_EXERCISE PROMPT_
Return every line from the one with "Model Exported from" through the one with "Genes: COX10 [YPL172C]", inclusive, exactly as it appears below.

Stored entries
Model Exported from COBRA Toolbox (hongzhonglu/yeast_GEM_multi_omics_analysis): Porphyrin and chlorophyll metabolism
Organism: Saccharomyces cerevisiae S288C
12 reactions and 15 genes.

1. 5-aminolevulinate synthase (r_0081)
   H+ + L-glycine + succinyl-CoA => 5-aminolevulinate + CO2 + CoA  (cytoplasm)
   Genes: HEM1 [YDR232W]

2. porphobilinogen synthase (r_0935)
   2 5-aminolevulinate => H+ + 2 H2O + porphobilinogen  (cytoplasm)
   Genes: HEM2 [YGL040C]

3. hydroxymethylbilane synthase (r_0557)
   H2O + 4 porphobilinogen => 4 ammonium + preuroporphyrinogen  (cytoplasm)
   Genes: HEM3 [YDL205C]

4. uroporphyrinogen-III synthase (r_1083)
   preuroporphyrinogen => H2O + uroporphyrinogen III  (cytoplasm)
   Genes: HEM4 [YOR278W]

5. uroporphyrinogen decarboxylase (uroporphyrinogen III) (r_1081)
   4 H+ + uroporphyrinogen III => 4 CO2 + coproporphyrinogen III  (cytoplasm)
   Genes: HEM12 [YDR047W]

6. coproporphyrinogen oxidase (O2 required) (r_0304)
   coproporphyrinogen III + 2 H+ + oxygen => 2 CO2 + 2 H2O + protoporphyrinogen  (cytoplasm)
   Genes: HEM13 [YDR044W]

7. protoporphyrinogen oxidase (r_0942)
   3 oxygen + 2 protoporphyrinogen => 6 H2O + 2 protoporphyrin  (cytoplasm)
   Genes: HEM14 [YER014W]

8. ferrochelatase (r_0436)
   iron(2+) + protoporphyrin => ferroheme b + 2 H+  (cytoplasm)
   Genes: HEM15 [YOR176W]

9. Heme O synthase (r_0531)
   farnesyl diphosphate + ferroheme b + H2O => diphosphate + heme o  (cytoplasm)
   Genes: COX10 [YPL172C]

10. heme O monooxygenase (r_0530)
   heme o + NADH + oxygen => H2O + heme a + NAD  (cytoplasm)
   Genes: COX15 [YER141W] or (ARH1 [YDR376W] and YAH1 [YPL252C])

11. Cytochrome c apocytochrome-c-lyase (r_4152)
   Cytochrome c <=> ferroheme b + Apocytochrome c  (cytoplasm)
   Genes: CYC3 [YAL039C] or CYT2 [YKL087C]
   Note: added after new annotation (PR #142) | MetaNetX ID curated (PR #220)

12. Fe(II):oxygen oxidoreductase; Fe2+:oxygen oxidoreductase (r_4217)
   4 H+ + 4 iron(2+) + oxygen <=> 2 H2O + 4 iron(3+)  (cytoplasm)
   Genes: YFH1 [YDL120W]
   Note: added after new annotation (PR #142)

--

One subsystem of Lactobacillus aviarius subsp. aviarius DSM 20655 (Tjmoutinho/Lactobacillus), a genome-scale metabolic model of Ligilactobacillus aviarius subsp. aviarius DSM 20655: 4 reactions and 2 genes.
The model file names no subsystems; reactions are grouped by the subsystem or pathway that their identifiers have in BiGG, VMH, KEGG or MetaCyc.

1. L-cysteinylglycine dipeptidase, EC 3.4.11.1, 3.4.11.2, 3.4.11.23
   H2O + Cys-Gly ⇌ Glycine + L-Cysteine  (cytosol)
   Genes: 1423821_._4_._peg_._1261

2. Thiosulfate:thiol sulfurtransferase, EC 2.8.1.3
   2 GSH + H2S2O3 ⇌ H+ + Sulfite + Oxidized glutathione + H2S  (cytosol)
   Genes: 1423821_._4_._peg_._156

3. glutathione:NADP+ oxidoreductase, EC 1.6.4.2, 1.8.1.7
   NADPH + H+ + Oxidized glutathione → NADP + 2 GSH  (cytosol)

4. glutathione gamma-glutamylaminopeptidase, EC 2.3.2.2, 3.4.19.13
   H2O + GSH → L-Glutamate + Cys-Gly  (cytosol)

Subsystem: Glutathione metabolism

_THE COMPLETED TASK_
Model Exported from COBRA Toolbox (hongzhonglu/yeast_GEM_multi_omics_analysis): Porphyrin and chlorophyll metabolism
Organism: Saccharomyces cerevisiae S288C
12 reactions and 15 genes.

1. 5-aminolevulinate synthase (r_0081)
   H+ + L-glycine + succinyl-CoA => 5-aminolevulinate + CO2 + CoA  (cytoplasm)
   Genes: HEM1 [YDR232W]

2. porphobilinogen synthase (r_0935)
   2 5-aminolevulinate => H+ + 2 H2O + porphobilinogen  (cytoplasm)
   Genes: HEM2 [YGL040C]

3. hydroxymethylbilane synthase (r_0557)
   H2O + 4 porphobilinogen => 4 ammonium + preuroporphyrinogen  (cytoplasm)
   Genes: HEM3 [YDL205C]

4. uroporphyrinogen-III synthase (r_1083)
   preuroporphyrinogen => H2O + uroporphyrinogen III  (cytoplasm)
   Genes: HEM4 [YOR278W]

5. uroporphyrinogen decarboxylase (uroporphyrinogen III) (r_1081)
   4 H+ + uroporphyrinogen III => 4 CO2 + coproporphyrinogen III  (cytoplasm)
   Genes: HEM12 [YDR047W]

6. coproporphyrinogen oxidase (O2 required) (r_0304)
   coproporphyrinogen III + 2 H+ + oxygen => 2 CO2 + 2 H2O + protoporphyrinogen  (cytoplasm)
   Genes: HEM13 [YDR044W]

7. protoporphyrinogen oxidase (r_0942)
   3 oxygen + 2 protoporphyrinogen => 6 H2O + 2 protoporphyrin  (cytoplasm)
   Genes: HEM14 [YER014W]

8. ferrochelatase (r_0436)
   iron(2+) + protoporphyrin => ferroheme b + 2 H+  (cytoplasm)
   Genes: HEM15 [YOR176W]

9. Heme O synthase (r_0531)
   farnesyl diphosphate + ferroheme b + H2O => diphosphate + heme o  (cytoplasm)
   Genes: COX10 [YPL172C]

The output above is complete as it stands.